Linton’s Story – Kicking gender equality to the fore
2nd October 2018
Zambian karate-master, Linton, has always been passionate about helping young people. So, he jumped at the chance to train vulnerable young people in karate as part of Y Care International and YWCA Zambia’s Safe Spaces project in Lusaka, which has been funded by Comic Relief.
He says the project – now 9 months in – has yielded incredible transformations in the participants. ‘I can see that some kids break out: they were very shy and hidden. Karate really helps them build self-confidence. It helps them break out of that prison’; a journey of change that ‘[he] could relate to.’
The sensei sees gradual changes in addressing temper that some children are dealing with, ‘they learn a lot about how they relate to each other and me.’ Such transformations echo Linton’s own journey with karate. He reflects, ‘I have changed through karate. I used to have a nasty temper but now I have been able to develop patience, respect, self-discipline, focus, application of self.’
But the young people learning life-skills are not the only people benefiting from the project. Through his own participation, Linton has gained greater understanding of the threats faced by women and girls. He says, ‘I used to hear about Gender Based Violence but now I realise that I am working with people who have experienced GBV,’ and has become aware that just ‘an hour of my time with them could make a difference in their life’.
The karate-master laments ‘I had my own challenges in the past; and through teaching the children, I get reminded of those challenges and sometimes that is tough.’ But he adds that, ‘it feels good to be an “elder brother”’ which motivates him to set a good example.
Although he is an experienced coach, teaching a class full of beginners is new.

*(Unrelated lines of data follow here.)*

# THAL-SNS-032

Organism: Homo sapiens
Source: DGIdb

Targets (4):
- CDK1 (cyclin dependent kinase 1): inhibitor; GuideToPharmacology
- CDK2 (cyclin dependent kinase 2): inhibitor; GuideToPharmacology
- CDK7 (cyclin dependent kinase 7): inhibitor; GuideToPharmacology
- CDK9 (cyclin dependent kinase 9): inhibitor; GuideToPharmacology
# neurofilament cytoskeleton organization (GO:0060052)

Organism: Rattus norvegicus
Source: miEAA, GO Annotations indirect mature

microRNAs (1):
rno-miR-1-3p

He reflects that, ‘it reminds me of the principles of karate. For example, some kids learn slowly and it’s easy to get tempted into getting frustrated. However, it reminds me that I need to be patient.’ He understands, ‘that’s me many years ago’.
He implores his pupils to respect that ‘karate is a form of self-defence … only called for when the situation is serious,’ and understand that joining the classes ‘is an invite to benefit from karate’; it is a privilege that they have the chance to join.
For Linton, karate coach, the experience is really ‘lifechanging.’